I shot awake. I’d fallen asleep in the bathroom, too afraid of my husband’s judgment to crawl into bed. I was on my back in the bath.
“Ana?”
The voice was coming from the shower head, like falling rain. There was a light coming from it, illuminating the small bathroom as if there were an Angel hovering in front of me. The bathtub rocked. A storm crackled around me, like the bathroom had been lifted up into the sky. I swallowed.
“It hasn’t changed. You haven’t changed. The storm hasn’t changed.” I replied. I could hear a distant noise crescendo on the other line and immediately knew what it was. Screaming. Tens of passengers, maybe hundreds. I couldn’t make out individual voices- they operated like one singular entity. Writhing. Just like I remembered.
“Ana, we’ve got some serious turbulence. I’m not sure if you’re hearing this.” The voice was warped, but I knew the pilot. I couldn’t forget him.
“I can’t help you!” I cried, standing, reaching towards the shower head as if it were a portal to him.
“Ana!”
I flinched before I heard it- an explosion on the other end. A woman shrieked, followed by the muffled sound of running, shuffling.
“Listen: you’re going to die tonight. You’ve died before and you’ll die again. There’s nothing I can do. It was never my responsibility.” I muttered, face so close to the shower head that I was blinded, blinking away harsh yellow light.
There was no reply. The man’s breathing was heavy.

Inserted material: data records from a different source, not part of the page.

AGORA2 Streptococcus pneumoniae GA17971: Purine synthesis
Organism: Streptococcus pneumoniae GA17971
11 reactions and 11 genes.

- N6-(1,2-Dicarboxyethyl)-AMP <=> AMP + Fumarate in the cytosol. adenylsuccinate lyase (EC 4.3.2.2), encoded by SPAR52_RS04405.
- (S)-2-[5-Amino-1-(5-phospho-D-ribosyl)imidazole-4-carboxamido]succinate <=> 5-Amino-1-(5-Phospho-D-ribosyl)imidazole-4-carboxamide + Fumarate in the cytosol. adenylosuccinate lyase (EC 4.3.2.2), encoded by SPAR52_RS04405.
- 10-Formyltetrahydrofolate + 5-Amino-1-(5-Phospho-D-ribosyl)imidazole-4-carboxamide <=> 5-Formamido-1-(5-phospho-D-ribosyl)imidazole-4-carboxamide + 5,6,7,8-Tetrahydrofolate in the cytosol. Phosphoribosylaminoimidazolecarboxamide Formyltransferase (EC 2.1.2.3), encoded by 760793.3.79_12.peg or 760793.3.80_12.peg.
- H2O + IMP <=> 5-Formamido-1-(5-phospho-D-ribosyl)imidazole-4-carboxamide in the cytosol. IMP Cyclohydrolase (EC 2.1.2.3, 3.5.4.10), encoded by 760793.3.79_12.peg or 760793.3.80_12.peg.
- L-glutamine + H2O + 5-Phospho-alpha-D-ribose 1-diphosphate => L-glutamate + Diphosphate + 5-Phospho-beta-D-ribosylamine in the cytosol. Glutamine Phosphoribosyldiphosphate Amidotransferase (EC 2.4.2.14), encoded by 760793.3.76.peg.
- ATP + Glycine + 5-Phospho-beta-D-ribosylamine => ADP + N1-(5-Phospho-D-ribosyl)glycinamide + H+ + phosphate in the cytosol. phosphoribosylglycinamide synthetase (EC 6.3.4.13), encoded by 760793.3.81.peg.
- 10-Formyltetrahydrofolate + N1-(5-Phospho-D-ribosyl)glycinamide => N2-Formyl-N1-(5-phospho-D-ribosyl)glycinamide + H+ + 5,6,7,8-Tetrahydrofolate in the cytosol. phosphoribosylglycinamide formyltransferase, irreversible (EC 2.1.2.2), encoded by 760793.3.78_3.peg.
- ATP + N2-Formyl-N1-(5-phospho-D-ribosyl)glycinamide + L-glutamine + H2O => ADP + 2-(Formamido)-N1-(5-phospho-D-ribosyl)acetamidine + L-glutamate + H+ + phosphate in the cytosol. Phosphoribosylformylglycinamidine Synthase (EC 6.3.5.3), encoded by 760793.3.75_5_6.peg or 760793.3.75_5_6.peg.
- ATP + 2-(Formamido)-N1-(5-phospho-D-ribosyl)acetamidine => ADP + 5-amino-1-(5-phospho-D-ribosyl)imidazole + 2 H+ + phosphate in the cytosol. phosphoribosylaminoimidazole synthase (EC 6.3.3.1), encoded by 760793.3.77_8.peg.
- 5-amino-1-(5-phospho-D-ribosyl)imidazole + ATP + Bicarbonate => 5-amino-1-(5-phospho-D-ribosyl)imidazole-4-carboxylate + ADP + H+ + phosphate in the cytosol. Phosphoribosylaminoimidazole carboxylase (EC 4.1.1.21), encoded by 760793.3.83_22.peg or 760793.3.84_9.peg.
- 5-amino-1-(5-phospho-D-ribosyl)imidazole-4-carboxylate + L-aspartate + ATP => (S)-2-[5-Amino-1-(5-phospho-D-ribosyl)imidazole-4-carboxamido]succinate + ADP + H+ + phosphate in the cytosol. phosphoribosylaminoimidazolesuccinocarboxamide synthase (EC 6.3.2.6), encoded by 760793.3.74_10.peg.

Genes: SPAR52_RS04405, 760793.3.79_12.peg, 760793.3.80_12.peg, 760793.3.83_22.peg, 760793.3.84_9.peg, 760793.3.78_3.peg, 760793.3.76.peg, 760793.3.81.peg, 760793.3.77_8.peg, 760793.3.74_10.peg, 760793.3.75_5_6.peg
[Deoxyribonucleotide biosynthesis, ADP/GDP/CDP/UDP => dATP/dGTP/dCTP/dUTP (module M00053, complete in this genome)]
1) ADP => dADP. dADP + Thioredoxin disulfide + H2O <=> Thioredoxin + ADP (R02017, EC 1.17.4.1). Catalysed by ribonucleoside-diphosphate reductase alpha chain: nrdA (K0I31_10050); ribonucleoside-diphosphate reductase beta chain: nrdB (K0I31_10045).
2) dADP <=> dATP. ATP + dADP <=> ADP + dATP (R01137, EC 2.7.4.6). Catalysed by nucleoside-diphosphate kinase: ndk (K0I31_12050).
3) New starting compound: GDP => dGDP. dGDP + Thioredoxin disulfide + H2O <=> GDP + Thioredoxin (R02019, EC 1.17.4.1). Catalysed by ribonucleoside-diphosphate reductase alpha chain: nrdA; ribonucleoside-diphosphate reductase beta chain: nrdB.
4) dGDP <=> dGTP. ATP + dGDP <=> ADP + dGTP (R01857, EC 2.7.4.6). Catalysed by nucleoside-diphosphate kinase: ndk.
5) New starting compound: CDP => dCDP. dCDP + Thioredoxin disulfide + H2O <=> Thioredoxin + CDP (R02024, EC 1.17.4.1). Catalysed by ribonucleoside-diphosphate reductase alpha chain: nrdA; ribonucleoside-diphosphate reductase beta chain: nrdB.
6) dCDP <=> dCTP. ATP + dCDP <=> ADP + dCTP (R02326, EC 2.7.4.6). Catalysed by nucleoside-diphosphate kinase: ndk.
7) New starting compound: UDP <=> dUDP. dUDP + Thioredoxin disulfide + H2O <=> Thioredoxin + UDP (R02018, EC 1.17.4.1). Catalysed by ribonucleoside-diphosphate reductase alpha chain: nrdA; ribonucleoside-diphosphate reductase beta chain: nrdB.
8) dUDP <=> dUTP. ATP + dUDP <=> ADP + dUTP (R02331, EC 2.7.4.6). Catalysed by nucleoside-diphosphate kinase: ndk.

[Pyrimidine deoxyribonucleotide biosynthesis, UDP => dTTP (module M00938, complete in this genome)]
1) UDP <=> dUDP. Reaction R02018 (nrdA, nrdB), as in step 7 of module M00053.
2) dUDP <=> dUTP. Reaction R02331 (ndk), as in step 8 of module M00053.
3) dUTP => dUMP. dUTP + H2O <=> dUMP + Diphosphate (R02100, EC 3.6.1.23). Catalysed by dUTP diphosphatase: dut (K0I31_18050).
4) dUMP => dTMP. dUMP + 5,10-Methylenetetrahydrofolate <=> Dihydrofolate + dTMP (R02101, EC 2.1.1.45). Catalysed by thymidylate synthase: K0I31_05250.
5) dTMP => dTDP. ATP + dTMP <=> ADP + dTDP (R02094, EC 2.7.4.9). Catalysed by dTMP kinase: tmk (K0I31_08195).
6) dTDP <=> dTTP. ATP + dTDP <=> ADP + dTTP (R02093, EC 2.7.4.6). Catalysed by nucleoside-diphosphate kinase: ndk.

I sat back down, felt my ribs tighten, my body crumbled from the perceived impact. There came a horrible sound from the shower, a crunching, as if the plane and everything within were outstandingly fragile. As if it meant nothing to break. I didn’t hear people’s voices anymore. They trailed off, somewhere imperceptible in the distance. There was nothing. No breathing. Only the low crackling of fire and the creaking of a defunct machine. I exhaled, pale and shaking on the floor of the shower. I cleaned myself off and stood to go to bed.